[Stored dataset items]
======

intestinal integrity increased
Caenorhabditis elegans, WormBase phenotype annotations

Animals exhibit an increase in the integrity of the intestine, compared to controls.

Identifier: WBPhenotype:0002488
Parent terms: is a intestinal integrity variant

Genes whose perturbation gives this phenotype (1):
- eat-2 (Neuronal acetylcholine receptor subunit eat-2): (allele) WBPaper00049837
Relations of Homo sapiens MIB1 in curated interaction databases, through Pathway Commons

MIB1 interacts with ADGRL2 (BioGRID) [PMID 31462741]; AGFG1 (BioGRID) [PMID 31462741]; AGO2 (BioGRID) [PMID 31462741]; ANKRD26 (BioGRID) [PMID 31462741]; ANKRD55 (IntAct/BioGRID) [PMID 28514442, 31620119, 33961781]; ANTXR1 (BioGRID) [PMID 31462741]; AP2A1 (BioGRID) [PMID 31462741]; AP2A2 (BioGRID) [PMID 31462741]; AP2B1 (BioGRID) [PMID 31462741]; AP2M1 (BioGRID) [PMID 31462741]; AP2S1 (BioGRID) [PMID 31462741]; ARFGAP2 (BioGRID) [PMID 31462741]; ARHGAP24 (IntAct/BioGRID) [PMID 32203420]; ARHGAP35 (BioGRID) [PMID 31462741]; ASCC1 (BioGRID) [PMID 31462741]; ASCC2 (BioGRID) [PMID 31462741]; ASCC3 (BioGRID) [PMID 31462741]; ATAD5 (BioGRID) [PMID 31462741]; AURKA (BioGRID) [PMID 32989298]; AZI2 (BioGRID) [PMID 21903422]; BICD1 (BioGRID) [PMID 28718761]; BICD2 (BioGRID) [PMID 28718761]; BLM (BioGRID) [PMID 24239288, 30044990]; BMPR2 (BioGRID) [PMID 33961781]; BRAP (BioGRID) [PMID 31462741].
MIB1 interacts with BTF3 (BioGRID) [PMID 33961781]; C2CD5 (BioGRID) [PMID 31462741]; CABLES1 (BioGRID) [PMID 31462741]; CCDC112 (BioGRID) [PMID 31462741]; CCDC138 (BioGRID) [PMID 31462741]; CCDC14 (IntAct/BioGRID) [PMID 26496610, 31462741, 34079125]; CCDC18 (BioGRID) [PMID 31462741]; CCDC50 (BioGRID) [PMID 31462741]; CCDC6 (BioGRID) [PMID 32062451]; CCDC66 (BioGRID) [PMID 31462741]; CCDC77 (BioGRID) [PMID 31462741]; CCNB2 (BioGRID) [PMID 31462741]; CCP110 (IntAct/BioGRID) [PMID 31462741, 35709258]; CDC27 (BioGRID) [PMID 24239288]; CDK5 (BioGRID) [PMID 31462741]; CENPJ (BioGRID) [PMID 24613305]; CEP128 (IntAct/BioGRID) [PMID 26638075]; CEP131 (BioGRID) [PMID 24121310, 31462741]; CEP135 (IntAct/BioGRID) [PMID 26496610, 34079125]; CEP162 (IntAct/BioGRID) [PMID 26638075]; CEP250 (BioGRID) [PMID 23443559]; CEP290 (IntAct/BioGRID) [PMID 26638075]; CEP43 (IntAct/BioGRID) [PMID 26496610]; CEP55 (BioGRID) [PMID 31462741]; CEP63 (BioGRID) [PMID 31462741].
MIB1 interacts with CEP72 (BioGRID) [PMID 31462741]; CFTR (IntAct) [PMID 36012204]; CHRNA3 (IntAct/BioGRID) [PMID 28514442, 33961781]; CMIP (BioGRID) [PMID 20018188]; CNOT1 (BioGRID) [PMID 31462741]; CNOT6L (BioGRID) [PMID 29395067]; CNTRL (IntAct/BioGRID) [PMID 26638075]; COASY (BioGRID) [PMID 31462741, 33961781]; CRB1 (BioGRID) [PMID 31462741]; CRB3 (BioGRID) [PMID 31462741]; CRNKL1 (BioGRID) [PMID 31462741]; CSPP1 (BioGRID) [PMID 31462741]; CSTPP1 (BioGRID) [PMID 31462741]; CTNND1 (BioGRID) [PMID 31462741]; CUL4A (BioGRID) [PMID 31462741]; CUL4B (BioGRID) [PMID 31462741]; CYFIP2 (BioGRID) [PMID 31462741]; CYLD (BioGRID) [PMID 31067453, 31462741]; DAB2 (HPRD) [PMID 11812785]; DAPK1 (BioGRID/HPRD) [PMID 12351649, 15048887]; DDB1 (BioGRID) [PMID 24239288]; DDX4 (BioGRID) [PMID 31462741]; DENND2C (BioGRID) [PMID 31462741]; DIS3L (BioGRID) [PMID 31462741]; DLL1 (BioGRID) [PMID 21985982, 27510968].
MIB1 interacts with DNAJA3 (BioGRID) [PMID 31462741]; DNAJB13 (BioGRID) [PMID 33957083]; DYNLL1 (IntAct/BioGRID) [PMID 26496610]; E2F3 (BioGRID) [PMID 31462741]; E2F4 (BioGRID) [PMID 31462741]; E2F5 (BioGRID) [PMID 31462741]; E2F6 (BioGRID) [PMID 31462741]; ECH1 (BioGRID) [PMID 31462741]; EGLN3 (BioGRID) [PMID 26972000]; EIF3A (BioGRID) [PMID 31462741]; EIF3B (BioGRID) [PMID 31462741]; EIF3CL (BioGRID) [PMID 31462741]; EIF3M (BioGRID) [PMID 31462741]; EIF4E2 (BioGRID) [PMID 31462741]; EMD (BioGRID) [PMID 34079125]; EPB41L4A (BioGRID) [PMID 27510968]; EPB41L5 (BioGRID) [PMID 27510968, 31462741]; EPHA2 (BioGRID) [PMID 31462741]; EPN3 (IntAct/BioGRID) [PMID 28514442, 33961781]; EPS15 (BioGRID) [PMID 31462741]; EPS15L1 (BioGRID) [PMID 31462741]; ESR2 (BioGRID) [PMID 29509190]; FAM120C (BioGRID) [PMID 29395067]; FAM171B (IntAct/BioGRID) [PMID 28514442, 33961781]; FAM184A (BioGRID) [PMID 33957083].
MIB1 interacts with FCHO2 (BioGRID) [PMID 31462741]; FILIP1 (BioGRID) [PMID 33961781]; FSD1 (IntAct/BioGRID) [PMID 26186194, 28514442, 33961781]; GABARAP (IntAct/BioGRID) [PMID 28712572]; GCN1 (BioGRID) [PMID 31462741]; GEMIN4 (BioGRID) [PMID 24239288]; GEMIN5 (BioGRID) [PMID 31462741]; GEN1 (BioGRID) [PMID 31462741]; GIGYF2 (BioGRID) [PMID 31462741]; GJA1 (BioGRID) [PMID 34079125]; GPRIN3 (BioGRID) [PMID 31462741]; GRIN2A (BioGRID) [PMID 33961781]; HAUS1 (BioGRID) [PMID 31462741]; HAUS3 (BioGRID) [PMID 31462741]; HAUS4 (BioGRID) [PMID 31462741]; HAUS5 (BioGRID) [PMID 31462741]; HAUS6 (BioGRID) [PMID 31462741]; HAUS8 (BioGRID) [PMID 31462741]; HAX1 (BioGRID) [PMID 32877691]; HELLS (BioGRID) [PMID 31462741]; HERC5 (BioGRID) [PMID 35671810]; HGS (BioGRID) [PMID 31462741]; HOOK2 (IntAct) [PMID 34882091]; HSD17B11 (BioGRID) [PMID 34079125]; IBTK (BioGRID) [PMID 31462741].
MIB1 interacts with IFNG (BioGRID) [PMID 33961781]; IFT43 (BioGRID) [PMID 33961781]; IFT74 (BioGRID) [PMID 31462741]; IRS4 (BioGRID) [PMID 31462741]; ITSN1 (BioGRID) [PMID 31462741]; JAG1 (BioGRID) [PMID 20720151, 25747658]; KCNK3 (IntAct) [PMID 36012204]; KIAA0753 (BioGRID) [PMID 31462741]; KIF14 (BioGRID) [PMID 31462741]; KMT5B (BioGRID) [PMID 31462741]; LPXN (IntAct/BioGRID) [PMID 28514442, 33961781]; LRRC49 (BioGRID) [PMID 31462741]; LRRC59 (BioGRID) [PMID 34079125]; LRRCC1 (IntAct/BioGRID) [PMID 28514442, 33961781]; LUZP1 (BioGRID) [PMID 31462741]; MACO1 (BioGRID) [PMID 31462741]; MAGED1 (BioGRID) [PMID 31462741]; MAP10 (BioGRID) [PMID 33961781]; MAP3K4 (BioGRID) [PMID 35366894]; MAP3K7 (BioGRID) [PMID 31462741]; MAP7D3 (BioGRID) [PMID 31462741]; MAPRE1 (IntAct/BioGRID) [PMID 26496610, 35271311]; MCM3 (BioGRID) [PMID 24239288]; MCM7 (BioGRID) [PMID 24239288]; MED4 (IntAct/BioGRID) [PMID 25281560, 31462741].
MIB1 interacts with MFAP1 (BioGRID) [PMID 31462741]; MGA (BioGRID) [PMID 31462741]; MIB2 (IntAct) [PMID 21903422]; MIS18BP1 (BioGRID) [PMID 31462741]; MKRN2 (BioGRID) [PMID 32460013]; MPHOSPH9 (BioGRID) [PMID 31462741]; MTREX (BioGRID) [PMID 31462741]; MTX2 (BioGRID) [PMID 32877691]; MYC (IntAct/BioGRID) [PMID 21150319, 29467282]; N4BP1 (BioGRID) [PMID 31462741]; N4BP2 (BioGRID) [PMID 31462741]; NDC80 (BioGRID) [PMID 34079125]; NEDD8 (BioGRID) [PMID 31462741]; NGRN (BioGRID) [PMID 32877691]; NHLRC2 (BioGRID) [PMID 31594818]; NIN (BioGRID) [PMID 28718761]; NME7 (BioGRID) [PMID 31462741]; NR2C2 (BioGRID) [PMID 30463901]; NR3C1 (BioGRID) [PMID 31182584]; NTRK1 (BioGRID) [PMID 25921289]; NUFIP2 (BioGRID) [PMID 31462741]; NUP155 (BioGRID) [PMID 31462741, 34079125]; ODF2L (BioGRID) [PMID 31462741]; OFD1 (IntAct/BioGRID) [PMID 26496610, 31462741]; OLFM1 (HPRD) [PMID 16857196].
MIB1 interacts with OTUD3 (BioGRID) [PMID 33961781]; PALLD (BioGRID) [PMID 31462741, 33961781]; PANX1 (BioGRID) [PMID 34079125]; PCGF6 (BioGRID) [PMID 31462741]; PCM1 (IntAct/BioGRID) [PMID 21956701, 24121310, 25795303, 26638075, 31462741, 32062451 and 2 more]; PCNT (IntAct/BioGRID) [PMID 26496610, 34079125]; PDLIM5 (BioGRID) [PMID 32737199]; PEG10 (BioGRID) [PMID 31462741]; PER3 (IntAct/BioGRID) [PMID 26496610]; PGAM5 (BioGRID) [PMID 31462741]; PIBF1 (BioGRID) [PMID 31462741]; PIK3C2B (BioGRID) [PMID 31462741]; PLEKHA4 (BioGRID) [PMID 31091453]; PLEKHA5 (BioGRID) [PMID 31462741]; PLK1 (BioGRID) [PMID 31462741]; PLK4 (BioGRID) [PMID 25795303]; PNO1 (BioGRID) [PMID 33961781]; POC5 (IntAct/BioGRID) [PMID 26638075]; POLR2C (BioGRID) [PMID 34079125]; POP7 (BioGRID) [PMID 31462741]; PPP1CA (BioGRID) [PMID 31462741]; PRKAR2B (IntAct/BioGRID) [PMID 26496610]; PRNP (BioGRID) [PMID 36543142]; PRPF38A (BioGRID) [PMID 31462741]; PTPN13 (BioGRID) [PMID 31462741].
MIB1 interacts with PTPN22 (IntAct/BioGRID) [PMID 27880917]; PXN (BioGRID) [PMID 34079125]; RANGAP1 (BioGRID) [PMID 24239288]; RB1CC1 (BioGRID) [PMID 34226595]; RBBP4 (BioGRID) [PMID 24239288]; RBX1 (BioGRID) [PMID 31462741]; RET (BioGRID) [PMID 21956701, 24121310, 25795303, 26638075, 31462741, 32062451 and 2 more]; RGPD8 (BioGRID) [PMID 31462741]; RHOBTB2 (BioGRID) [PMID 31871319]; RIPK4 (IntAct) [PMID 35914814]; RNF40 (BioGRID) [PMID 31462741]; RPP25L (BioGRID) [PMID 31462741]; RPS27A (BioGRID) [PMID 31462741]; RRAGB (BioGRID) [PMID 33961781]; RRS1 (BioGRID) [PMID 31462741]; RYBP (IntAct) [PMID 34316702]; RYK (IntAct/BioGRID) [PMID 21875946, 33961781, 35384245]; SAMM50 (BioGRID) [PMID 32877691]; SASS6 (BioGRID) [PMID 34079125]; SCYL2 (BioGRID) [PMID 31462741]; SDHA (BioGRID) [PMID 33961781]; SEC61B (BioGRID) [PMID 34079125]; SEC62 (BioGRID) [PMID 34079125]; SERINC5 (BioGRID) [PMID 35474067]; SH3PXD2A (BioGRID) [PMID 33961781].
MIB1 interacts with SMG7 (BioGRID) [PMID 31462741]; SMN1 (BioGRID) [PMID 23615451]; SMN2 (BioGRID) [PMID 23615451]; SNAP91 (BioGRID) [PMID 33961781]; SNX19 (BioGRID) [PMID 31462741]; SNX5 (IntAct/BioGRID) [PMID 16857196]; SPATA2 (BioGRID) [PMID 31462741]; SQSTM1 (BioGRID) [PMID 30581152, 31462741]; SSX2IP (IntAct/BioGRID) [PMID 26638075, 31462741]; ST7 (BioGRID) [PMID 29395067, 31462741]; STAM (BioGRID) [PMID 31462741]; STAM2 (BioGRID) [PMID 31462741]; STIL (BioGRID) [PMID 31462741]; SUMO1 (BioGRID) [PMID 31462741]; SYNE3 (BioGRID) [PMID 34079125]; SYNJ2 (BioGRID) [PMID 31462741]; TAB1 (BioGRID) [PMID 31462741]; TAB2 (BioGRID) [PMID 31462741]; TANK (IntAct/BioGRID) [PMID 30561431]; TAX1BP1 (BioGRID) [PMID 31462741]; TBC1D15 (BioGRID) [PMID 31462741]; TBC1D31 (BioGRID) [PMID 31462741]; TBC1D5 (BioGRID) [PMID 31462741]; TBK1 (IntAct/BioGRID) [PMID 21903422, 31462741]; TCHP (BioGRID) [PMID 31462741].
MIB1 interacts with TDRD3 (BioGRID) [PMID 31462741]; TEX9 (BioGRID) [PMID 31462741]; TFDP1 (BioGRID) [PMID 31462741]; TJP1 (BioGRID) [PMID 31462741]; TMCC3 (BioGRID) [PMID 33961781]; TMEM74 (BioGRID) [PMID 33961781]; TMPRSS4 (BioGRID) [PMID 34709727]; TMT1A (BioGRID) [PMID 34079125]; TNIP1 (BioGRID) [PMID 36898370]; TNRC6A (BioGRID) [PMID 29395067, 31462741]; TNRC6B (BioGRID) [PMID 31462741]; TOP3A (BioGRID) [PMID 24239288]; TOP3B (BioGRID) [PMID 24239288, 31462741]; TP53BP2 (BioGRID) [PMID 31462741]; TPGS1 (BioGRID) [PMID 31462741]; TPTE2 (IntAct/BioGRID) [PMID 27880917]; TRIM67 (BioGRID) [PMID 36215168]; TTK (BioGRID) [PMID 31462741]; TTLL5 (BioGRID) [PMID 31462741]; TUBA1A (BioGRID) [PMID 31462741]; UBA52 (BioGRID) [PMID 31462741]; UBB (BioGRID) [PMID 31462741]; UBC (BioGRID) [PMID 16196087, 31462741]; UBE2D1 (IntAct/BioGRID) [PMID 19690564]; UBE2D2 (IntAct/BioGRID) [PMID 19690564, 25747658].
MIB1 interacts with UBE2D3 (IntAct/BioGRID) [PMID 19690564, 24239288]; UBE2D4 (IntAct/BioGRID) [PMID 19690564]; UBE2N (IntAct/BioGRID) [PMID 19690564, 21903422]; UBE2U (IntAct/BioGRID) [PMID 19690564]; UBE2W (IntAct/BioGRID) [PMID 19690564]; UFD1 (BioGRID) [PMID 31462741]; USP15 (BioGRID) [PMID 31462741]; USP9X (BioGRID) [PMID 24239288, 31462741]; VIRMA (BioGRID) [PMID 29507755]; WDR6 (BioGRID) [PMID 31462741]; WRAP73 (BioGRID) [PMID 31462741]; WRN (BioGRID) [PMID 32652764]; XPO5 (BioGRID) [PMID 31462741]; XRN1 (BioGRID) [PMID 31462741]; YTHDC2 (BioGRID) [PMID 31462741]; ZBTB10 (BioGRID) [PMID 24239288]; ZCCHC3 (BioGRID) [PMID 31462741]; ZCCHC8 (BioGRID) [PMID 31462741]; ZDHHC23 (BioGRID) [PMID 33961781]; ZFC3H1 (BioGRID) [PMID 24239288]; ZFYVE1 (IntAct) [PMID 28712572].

======

• **Your task**
Output only an exact transcription of the lines above from the one with "Caenorhabditis elegans, WormBase" up to and including the one with "MIB1 interacts with BTF3".

• **Completed task**
Caenorhabditis elegans, WormBase phenotype annotations

Animals exhibit an increase in the integrity of the intestine, compared to controls.

Identifier: WBPhenotype:0002488
Parent terms: is a intestinal integrity variant

Genes whose perturbation gives this phenotype (1):
- eat-2 (Neuronal acetylcholine receptor subunit eat-2): (allele) WBPaper00049837
Relations of Homo sapiens MIB1 in curated interaction databases, through Pathway Commons

MIB1 interacts with ADGRL2 (BioGRID) [PMID 31462741]; AGFG1 (BioGRID) [PMID 31462741]; AGO2 (BioGRID) [PMID 31462741]; ANKRD26 (BioGRID) [PMID 31462741]; ANKRD55 (IntAct/BioGRID) [PMID 28514442, 31620119, 33961781]; ANTXR1 (BioGRID) [PMID 31462741]; AP2A1 (BioGRID) [PMID 31462741]; AP2A2 (BioGRID) [PMID 31462741]; AP2B1 (BioGRID) [PMID 31462741]; AP2M1 (BioGRID) [PMID 31462741]; AP2S1 (BioGRID) [PMID 31462741]; ARFGAP2 (BioGRID) [PMID 31462741]; ARHGAP24 (IntAct/BioGRID) [PMID 32203420]; ARHGAP35 (BioGRID) [PMID 31462741]; ASCC1 (BioGRID) [PMID 31462741]; ASCC2 (BioGRID) [PMID 31462741]; ASCC3 (BioGRID) [PMID 31462741]; ATAD5 (BioGRID) [PMID 31462741]; AURKA (BioGRID) [PMID 32989298]; AZI2 (BioGRID) [PMID 21903422]; BICD1 (BioGRID) [PMID 28718761]; BICD2 (BioGRID) [PMID 28718761]; BLM (BioGRID) [PMID 24239288, 30044990]; BMPR2 (BioGRID) [PMID 33961781]; BRAP (BioGRID) [PMID 31462741].
MIB1 interacts with BTF3 (BioGRID) [PMID 33961781]; C2CD5 (BioGRID) [PMID 31462741]; CABLES1 (BioGRID) [PMID 31462741]; CCDC112 (BioGRID) [PMID 31462741]; CCDC138 (BioGRID) [PMID 31462741]; CCDC14 (IntAct/BioGRID) [PMID 26496610, 31462741, 34079125]; CCDC18 (BioGRID) [PMID 31462741]; CCDC50 (BioGRID) [PMID 31462741]; CCDC6 (BioGRID) [PMID 32062451]; CCDC66 (BioGRID) [PMID 31462741]; CCDC77 (BioGRID) [PMID 31462741]; CCNB2 (BioGRID) [PMID 31462741]; CCP110 (IntAct/BioGRID) [PMID 31462741, 35709258]; CDC27 (BioGRID) [PMID 24239288]; CDK5 (BioGRID) [PMID 31462741]; CENPJ (BioGRID) [PMID 24613305]; CEP128 (IntAct/BioGRID) [PMID 26638075]; CEP131 (BioGRID) [PMID 24121310, 31462741]; CEP135 (IntAct/BioGRID) [PMID 26496610, 34079125]; CEP162 (IntAct/BioGRID) [PMID 26638075]; CEP250 (BioGRID) [PMID 23443559]; CEP290 (IntAct/BioGRID) [PMID 26638075]; CEP43 (IntAct/BioGRID) [PMID 26496610]; CEP55 (BioGRID) [PMID 31462741]; CEP63 (BioGRID) [PMID 31462741].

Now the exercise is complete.